• **What you are asked to do**: Write out, from the entries below, exactly the lines that run between the lines holding "4. biuret amidohydrolase, EC 3.5.1.84" and "Subsystem: Atrazine degradation", inclusive, and stop there.

• **Data for this task**:
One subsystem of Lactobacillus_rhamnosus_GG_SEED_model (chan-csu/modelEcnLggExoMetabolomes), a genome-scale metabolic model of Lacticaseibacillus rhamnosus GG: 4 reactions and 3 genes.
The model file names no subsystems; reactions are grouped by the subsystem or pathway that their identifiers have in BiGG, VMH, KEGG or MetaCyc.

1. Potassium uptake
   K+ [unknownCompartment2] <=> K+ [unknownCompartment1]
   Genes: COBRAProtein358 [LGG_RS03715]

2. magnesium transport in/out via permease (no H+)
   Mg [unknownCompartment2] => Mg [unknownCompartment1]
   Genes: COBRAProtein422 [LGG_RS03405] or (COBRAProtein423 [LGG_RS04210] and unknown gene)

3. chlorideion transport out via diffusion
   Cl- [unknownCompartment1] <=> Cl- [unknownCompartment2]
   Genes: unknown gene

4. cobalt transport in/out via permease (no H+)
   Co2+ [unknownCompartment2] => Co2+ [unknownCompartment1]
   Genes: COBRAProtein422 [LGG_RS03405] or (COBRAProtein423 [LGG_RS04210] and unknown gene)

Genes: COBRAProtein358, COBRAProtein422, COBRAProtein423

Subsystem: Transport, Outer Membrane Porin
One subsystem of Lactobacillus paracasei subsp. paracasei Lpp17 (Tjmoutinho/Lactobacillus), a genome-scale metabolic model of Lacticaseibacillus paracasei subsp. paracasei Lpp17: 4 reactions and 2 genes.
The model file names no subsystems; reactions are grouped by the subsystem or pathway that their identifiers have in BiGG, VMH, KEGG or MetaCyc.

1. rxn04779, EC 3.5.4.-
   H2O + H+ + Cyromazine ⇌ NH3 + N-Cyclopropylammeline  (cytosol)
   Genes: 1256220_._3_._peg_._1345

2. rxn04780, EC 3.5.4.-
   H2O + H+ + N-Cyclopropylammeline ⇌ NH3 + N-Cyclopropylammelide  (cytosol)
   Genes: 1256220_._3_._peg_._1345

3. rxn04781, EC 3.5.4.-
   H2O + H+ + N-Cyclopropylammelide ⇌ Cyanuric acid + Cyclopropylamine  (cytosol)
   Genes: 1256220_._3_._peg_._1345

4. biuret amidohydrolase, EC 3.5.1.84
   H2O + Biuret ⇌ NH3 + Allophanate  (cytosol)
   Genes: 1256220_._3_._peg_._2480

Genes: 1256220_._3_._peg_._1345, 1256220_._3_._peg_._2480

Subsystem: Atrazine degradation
---
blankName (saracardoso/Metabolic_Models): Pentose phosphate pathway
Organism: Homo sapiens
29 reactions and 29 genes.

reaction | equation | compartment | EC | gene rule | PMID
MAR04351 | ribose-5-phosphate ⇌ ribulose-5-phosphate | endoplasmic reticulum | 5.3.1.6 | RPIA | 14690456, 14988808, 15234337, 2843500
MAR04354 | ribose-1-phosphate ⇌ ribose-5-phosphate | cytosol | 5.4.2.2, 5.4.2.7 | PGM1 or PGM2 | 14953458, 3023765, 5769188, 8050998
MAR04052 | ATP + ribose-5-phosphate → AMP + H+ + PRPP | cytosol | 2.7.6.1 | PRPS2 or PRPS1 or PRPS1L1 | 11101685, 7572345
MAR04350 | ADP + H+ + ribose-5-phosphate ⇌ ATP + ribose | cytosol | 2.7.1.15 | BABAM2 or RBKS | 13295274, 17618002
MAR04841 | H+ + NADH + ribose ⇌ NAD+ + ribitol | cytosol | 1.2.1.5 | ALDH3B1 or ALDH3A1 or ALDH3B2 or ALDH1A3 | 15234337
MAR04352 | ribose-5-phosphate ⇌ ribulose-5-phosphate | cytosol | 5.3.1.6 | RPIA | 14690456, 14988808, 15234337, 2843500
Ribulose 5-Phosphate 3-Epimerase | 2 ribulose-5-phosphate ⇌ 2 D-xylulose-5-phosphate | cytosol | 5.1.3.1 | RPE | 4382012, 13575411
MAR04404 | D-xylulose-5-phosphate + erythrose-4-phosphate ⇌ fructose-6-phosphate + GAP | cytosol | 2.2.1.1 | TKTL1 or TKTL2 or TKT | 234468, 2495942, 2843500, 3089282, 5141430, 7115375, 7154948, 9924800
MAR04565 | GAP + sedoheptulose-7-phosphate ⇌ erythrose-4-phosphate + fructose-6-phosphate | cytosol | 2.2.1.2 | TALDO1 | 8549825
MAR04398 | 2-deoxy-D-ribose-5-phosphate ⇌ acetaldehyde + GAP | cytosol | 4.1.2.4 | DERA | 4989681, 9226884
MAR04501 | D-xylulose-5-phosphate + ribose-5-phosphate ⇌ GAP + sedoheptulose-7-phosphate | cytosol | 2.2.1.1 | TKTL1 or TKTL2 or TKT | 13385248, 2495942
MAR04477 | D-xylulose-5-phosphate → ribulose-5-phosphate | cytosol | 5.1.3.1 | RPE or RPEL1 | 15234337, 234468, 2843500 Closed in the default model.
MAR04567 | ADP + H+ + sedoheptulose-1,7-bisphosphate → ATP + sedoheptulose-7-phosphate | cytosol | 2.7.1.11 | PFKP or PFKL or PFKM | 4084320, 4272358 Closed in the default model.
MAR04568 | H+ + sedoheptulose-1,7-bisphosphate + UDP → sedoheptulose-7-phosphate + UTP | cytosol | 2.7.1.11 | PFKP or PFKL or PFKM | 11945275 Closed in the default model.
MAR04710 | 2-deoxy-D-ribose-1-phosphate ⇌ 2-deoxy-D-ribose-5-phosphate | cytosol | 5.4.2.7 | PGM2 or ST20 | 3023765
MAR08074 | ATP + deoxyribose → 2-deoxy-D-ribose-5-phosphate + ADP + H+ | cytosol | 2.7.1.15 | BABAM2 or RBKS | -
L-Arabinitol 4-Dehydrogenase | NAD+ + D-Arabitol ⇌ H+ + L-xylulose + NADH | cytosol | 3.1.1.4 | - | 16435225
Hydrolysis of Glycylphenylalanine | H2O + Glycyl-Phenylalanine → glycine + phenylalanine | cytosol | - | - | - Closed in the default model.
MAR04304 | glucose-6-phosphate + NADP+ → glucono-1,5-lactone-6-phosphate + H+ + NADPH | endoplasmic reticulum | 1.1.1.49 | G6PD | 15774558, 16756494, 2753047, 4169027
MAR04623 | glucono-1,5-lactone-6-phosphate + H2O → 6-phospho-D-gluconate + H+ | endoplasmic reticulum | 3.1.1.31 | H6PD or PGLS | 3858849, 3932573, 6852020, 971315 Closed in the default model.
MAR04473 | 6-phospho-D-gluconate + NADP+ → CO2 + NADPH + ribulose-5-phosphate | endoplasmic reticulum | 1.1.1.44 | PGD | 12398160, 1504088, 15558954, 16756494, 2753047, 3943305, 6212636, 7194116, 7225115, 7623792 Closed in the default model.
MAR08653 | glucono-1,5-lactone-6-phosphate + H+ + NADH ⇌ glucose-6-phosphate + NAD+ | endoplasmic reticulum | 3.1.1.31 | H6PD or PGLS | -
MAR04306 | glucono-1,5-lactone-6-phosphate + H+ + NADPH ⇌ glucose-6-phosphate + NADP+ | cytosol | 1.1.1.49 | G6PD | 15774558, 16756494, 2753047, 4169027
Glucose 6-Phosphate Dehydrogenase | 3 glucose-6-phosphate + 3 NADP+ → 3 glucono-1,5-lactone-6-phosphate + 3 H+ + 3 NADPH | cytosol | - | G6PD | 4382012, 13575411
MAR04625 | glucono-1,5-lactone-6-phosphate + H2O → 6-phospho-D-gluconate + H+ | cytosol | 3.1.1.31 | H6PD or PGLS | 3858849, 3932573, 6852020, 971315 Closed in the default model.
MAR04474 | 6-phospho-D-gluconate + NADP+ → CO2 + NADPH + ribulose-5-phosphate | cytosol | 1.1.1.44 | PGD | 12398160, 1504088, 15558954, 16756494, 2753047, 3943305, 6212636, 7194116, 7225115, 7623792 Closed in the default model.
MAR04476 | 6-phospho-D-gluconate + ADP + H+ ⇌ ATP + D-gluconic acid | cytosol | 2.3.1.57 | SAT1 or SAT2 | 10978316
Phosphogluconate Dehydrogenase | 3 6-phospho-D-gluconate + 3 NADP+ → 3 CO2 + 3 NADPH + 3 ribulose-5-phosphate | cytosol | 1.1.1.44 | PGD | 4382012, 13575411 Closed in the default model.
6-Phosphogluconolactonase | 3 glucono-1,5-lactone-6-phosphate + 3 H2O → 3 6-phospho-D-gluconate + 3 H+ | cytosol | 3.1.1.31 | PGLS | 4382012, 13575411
==
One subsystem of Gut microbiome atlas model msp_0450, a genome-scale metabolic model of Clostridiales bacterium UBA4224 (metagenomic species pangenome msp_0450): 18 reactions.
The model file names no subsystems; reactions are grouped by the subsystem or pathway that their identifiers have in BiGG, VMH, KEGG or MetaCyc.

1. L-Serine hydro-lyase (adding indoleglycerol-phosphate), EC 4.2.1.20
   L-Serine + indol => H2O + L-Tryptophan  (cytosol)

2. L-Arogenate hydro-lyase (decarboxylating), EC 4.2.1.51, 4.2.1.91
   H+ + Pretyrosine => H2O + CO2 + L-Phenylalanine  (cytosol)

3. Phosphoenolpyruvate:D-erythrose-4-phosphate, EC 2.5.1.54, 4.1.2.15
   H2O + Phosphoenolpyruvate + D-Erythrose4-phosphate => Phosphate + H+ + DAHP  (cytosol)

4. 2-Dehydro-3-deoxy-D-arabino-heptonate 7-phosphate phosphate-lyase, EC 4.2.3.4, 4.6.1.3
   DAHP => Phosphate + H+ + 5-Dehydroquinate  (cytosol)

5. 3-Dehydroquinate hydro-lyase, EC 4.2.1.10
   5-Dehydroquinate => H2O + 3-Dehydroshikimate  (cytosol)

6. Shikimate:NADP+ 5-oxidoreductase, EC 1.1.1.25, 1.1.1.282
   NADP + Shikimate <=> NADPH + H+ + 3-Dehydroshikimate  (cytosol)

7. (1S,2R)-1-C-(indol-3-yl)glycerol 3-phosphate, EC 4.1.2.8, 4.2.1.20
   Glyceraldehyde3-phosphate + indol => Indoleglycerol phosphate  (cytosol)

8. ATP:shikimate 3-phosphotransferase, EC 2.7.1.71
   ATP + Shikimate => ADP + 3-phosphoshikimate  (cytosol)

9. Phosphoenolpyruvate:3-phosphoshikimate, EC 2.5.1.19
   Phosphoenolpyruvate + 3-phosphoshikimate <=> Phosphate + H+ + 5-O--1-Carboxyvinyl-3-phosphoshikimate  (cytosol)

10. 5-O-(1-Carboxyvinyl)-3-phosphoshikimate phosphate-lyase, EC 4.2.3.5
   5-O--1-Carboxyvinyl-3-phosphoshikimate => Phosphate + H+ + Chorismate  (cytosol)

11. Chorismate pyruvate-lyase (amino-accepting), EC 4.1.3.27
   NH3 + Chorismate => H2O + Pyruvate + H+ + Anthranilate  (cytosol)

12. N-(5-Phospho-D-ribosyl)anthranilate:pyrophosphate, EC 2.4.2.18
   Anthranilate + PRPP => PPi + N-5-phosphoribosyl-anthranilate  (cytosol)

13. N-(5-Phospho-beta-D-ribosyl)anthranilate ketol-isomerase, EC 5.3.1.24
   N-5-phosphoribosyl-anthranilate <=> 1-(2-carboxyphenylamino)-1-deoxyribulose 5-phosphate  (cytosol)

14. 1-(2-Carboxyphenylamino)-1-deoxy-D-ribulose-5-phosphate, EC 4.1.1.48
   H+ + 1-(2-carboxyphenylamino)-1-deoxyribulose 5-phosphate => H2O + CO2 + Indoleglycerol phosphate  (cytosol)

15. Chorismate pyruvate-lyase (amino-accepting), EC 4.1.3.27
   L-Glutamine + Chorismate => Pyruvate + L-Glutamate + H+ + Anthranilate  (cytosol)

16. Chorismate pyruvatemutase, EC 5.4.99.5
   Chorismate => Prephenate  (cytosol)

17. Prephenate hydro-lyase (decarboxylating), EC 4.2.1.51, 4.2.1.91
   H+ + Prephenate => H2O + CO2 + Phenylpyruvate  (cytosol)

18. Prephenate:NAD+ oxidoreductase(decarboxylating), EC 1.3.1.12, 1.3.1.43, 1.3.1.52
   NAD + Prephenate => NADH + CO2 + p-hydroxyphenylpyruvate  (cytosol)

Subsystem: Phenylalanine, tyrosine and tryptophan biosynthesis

• **Reply**:
4. biuret amidohydrolase, EC 3.5.1.84
   H2O + Biuret ⇌ NH3 + Allophanate  (cytosol)
   Genes: 1256220_._3_._peg_._2480

Genes: 1256220_._3_._peg_._1345, 1256220_._3_._peg_._2480

Subsystem: Atrazine degradation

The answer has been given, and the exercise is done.